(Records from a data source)

....

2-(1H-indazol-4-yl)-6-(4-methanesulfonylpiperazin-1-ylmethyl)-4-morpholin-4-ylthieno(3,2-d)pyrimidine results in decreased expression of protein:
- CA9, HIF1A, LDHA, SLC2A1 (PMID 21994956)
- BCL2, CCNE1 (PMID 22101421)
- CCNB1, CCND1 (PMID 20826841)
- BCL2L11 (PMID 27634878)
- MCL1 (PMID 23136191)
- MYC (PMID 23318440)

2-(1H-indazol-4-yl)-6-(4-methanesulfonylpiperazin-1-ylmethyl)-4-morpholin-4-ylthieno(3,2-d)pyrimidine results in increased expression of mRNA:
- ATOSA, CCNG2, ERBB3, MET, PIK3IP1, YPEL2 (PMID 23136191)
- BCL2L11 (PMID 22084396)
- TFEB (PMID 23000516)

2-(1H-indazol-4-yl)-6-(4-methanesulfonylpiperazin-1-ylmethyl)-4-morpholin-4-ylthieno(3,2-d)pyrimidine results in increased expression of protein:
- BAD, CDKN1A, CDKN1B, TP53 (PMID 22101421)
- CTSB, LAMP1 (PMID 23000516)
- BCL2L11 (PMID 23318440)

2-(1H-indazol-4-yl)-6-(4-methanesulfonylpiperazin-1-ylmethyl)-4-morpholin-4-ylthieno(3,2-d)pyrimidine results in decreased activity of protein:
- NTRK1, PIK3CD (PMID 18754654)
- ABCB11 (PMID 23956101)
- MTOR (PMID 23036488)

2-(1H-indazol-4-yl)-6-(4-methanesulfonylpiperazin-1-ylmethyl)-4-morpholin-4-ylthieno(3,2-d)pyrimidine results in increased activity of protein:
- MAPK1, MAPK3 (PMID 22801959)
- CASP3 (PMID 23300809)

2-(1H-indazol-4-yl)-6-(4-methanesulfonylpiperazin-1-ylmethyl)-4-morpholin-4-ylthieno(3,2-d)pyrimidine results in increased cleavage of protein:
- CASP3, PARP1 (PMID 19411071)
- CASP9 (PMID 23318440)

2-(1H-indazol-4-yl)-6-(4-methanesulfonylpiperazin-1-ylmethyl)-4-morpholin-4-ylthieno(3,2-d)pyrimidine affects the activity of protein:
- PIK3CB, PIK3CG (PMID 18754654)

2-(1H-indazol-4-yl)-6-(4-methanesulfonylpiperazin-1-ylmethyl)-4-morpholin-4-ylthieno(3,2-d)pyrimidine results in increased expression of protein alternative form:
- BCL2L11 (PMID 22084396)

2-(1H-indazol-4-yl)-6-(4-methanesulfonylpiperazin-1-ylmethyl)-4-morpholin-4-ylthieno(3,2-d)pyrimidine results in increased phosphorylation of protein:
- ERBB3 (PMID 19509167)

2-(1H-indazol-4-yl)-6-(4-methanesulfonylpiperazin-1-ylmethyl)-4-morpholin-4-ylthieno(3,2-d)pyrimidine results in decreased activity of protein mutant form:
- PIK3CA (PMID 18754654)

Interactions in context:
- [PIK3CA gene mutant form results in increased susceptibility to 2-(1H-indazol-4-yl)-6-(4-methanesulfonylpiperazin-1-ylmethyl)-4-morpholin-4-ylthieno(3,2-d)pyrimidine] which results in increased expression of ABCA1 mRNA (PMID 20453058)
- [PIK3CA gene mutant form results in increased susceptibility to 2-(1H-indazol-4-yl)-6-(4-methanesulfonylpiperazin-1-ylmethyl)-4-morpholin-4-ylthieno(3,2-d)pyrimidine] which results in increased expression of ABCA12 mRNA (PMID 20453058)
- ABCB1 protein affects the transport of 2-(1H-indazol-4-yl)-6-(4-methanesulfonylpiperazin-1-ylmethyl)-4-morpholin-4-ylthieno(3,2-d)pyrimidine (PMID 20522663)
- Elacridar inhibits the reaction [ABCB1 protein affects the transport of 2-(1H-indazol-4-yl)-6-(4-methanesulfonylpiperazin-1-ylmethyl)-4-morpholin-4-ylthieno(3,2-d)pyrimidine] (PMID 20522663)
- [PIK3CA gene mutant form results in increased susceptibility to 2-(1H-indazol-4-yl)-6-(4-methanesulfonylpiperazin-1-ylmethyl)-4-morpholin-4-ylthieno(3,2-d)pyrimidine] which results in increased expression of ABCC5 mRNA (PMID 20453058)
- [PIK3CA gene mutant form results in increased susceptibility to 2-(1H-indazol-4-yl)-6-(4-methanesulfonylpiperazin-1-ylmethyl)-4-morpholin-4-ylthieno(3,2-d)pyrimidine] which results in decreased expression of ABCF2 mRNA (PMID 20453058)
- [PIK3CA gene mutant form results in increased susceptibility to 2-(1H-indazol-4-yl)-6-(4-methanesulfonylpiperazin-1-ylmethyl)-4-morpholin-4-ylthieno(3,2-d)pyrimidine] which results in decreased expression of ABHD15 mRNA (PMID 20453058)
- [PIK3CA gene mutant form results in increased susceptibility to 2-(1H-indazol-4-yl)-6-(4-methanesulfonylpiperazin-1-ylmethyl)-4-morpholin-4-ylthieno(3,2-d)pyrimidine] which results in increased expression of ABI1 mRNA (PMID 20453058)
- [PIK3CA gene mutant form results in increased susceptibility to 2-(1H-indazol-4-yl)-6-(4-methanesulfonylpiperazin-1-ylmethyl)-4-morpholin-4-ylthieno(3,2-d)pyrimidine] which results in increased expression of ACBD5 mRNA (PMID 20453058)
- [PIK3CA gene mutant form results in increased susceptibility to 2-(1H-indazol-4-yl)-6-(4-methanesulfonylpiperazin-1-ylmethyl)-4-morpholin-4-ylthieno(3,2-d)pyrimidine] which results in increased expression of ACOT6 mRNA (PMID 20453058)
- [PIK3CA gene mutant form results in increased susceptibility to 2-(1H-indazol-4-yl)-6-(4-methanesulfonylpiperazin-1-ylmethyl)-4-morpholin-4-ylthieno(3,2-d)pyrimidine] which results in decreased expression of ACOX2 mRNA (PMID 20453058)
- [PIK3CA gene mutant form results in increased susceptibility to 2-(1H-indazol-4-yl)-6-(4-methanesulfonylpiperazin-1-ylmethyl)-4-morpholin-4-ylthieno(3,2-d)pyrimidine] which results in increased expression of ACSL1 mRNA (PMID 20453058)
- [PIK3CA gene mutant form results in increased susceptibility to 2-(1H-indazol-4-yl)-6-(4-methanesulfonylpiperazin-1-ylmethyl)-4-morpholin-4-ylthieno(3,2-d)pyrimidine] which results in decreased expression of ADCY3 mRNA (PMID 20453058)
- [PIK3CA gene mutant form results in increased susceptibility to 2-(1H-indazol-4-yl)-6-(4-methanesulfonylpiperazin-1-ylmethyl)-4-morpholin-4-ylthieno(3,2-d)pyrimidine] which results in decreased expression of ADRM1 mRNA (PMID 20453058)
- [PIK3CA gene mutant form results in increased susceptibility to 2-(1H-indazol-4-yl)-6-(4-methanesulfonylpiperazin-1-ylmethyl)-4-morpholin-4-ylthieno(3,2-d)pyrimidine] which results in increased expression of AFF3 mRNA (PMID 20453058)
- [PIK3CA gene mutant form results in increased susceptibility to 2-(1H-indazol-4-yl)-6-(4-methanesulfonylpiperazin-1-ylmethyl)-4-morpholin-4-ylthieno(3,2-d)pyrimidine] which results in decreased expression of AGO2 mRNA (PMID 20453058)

....

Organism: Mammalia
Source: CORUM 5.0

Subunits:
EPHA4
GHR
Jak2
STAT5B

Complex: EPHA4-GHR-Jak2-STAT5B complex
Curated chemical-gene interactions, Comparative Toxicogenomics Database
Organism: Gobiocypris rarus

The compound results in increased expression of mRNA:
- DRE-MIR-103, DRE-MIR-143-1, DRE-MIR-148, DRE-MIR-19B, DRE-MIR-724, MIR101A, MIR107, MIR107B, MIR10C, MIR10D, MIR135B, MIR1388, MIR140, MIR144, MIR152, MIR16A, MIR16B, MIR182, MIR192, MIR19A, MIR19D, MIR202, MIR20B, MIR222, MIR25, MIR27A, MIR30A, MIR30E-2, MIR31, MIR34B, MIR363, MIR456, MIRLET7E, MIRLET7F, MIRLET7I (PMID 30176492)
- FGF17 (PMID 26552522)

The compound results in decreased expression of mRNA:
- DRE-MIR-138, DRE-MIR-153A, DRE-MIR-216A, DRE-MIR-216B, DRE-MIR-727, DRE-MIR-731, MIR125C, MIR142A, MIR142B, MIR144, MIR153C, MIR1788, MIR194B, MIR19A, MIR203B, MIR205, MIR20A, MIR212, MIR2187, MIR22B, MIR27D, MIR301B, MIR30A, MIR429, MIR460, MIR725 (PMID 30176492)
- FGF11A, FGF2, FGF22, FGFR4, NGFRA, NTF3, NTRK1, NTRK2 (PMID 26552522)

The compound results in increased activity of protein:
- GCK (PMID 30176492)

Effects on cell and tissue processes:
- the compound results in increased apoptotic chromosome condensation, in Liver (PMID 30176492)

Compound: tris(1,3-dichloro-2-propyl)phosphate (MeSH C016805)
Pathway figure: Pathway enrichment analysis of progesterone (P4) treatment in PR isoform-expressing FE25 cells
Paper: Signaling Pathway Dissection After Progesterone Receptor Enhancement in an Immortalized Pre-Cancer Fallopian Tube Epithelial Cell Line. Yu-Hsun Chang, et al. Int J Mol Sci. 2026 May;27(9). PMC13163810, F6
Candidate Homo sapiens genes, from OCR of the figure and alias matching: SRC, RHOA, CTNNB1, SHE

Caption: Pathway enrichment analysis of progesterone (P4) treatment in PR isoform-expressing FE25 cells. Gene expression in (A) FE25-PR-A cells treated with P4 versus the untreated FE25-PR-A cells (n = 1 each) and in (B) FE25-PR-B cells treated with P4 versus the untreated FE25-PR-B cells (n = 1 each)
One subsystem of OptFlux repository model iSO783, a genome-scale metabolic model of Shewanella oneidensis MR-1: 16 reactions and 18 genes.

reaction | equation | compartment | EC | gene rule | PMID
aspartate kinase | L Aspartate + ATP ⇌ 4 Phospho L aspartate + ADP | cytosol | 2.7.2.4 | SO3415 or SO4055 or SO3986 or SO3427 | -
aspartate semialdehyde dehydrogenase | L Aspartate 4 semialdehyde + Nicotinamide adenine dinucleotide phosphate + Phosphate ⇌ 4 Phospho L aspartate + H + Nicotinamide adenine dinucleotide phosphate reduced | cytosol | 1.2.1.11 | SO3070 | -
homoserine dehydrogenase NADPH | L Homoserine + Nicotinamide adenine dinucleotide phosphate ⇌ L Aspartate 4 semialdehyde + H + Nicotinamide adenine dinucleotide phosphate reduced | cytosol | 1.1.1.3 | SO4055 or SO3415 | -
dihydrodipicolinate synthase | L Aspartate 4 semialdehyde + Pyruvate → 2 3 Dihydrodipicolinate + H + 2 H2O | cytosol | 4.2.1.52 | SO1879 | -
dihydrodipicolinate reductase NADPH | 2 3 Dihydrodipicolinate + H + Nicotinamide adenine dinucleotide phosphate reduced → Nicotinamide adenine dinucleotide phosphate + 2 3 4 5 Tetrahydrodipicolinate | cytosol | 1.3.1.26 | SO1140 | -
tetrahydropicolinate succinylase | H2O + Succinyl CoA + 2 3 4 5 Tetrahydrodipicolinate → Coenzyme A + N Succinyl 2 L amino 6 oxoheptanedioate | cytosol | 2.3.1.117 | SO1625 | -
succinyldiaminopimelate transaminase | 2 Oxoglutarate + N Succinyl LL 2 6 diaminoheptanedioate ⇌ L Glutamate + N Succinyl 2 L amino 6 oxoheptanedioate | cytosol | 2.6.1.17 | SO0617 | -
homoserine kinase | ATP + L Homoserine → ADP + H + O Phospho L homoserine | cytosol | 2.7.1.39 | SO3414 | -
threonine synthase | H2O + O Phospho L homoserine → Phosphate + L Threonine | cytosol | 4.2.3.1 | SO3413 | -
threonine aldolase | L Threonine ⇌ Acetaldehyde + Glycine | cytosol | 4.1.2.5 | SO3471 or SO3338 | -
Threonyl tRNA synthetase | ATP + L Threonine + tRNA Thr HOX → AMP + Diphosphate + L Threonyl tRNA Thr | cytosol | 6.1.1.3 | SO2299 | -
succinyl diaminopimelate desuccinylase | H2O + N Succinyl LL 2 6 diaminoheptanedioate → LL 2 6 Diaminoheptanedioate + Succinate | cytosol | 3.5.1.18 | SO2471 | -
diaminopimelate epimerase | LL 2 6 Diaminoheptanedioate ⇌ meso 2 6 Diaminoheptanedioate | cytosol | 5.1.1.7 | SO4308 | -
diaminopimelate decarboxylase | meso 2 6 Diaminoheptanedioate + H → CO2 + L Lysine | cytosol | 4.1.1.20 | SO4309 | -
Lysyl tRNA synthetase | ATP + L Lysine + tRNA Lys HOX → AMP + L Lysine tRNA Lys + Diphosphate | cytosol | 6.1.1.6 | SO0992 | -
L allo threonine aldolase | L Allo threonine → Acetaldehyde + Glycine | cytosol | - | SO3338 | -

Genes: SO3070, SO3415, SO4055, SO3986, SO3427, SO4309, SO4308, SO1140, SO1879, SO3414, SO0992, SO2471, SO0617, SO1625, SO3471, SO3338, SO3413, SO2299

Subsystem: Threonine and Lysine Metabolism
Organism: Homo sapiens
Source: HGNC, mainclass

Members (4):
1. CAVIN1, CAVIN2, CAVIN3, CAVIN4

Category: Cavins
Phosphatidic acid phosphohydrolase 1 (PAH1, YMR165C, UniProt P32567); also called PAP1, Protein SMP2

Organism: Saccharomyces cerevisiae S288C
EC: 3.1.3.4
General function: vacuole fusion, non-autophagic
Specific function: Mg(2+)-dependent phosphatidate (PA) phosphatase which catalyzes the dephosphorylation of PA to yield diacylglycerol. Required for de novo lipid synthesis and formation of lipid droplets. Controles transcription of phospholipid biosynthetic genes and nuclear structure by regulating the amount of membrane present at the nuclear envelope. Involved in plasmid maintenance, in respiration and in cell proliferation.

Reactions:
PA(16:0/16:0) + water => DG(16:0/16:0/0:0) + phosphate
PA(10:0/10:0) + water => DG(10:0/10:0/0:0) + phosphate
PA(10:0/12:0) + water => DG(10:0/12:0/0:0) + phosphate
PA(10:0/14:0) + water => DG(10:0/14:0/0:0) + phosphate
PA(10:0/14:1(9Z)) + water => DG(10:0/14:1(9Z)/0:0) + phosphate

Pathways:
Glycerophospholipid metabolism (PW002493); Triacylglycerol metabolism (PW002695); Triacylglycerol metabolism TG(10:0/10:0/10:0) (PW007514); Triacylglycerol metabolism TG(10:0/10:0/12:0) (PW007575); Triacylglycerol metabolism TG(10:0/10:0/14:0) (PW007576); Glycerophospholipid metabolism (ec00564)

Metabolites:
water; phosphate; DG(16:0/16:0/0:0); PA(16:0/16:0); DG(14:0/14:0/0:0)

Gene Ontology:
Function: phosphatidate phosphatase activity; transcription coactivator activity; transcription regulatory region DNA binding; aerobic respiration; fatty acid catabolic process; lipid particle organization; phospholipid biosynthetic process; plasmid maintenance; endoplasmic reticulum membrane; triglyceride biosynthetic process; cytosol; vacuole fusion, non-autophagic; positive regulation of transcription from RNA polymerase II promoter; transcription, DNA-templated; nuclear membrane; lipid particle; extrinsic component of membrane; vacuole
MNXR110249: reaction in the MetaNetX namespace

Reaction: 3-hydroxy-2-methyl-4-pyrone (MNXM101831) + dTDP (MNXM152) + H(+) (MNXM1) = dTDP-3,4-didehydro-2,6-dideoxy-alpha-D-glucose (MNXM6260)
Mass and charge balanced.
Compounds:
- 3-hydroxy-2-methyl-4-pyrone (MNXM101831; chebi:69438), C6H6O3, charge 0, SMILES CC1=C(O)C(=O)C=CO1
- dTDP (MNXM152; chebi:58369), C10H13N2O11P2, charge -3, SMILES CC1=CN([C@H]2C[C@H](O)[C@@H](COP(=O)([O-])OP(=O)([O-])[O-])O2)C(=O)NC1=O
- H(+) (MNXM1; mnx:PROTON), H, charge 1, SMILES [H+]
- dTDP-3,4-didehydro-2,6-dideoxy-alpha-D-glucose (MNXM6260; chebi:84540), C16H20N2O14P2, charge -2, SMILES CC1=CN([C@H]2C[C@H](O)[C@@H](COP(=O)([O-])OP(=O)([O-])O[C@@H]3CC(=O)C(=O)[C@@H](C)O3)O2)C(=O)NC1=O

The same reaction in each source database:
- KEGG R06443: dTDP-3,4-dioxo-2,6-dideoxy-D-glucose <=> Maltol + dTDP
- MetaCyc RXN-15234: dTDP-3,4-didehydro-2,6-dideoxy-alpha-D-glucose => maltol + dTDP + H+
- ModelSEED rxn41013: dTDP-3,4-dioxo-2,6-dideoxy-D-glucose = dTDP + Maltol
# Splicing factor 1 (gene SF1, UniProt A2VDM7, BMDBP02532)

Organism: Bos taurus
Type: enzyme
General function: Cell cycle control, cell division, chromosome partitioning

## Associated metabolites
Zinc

....

• **TASK**
Look back at the entries above and repeat, unchanged, every line from the line holding "MIRLET7I (PMID 30176492)" through the line holding "The compound results in decreased".

• **SOLUTION FOR THIS EXERCISE**
- DRE-MIR-103, DRE-MIR-143-1, DRE-MIR-148, DRE-MIR-19B, DRE-MIR-724, MIR101A, MIR107, MIR107B, MIR10C, MIR10D, MIR135B, MIR1388, MIR140, MIR144, MIR152, MIR16A, MIR16B, MIR182, MIR192, MIR19A, MIR19D, MIR202, MIR20B, MIR222, MIR25, MIR27A, MIR30A, MIR30E-2, MIR31, MIR34B, MIR363, MIR456, MIRLET7E, MIRLET7F, MIRLET7I (PMID 30176492)
- FGF17 (PMID 26552522)

The compound results in decreased expression of mRNA:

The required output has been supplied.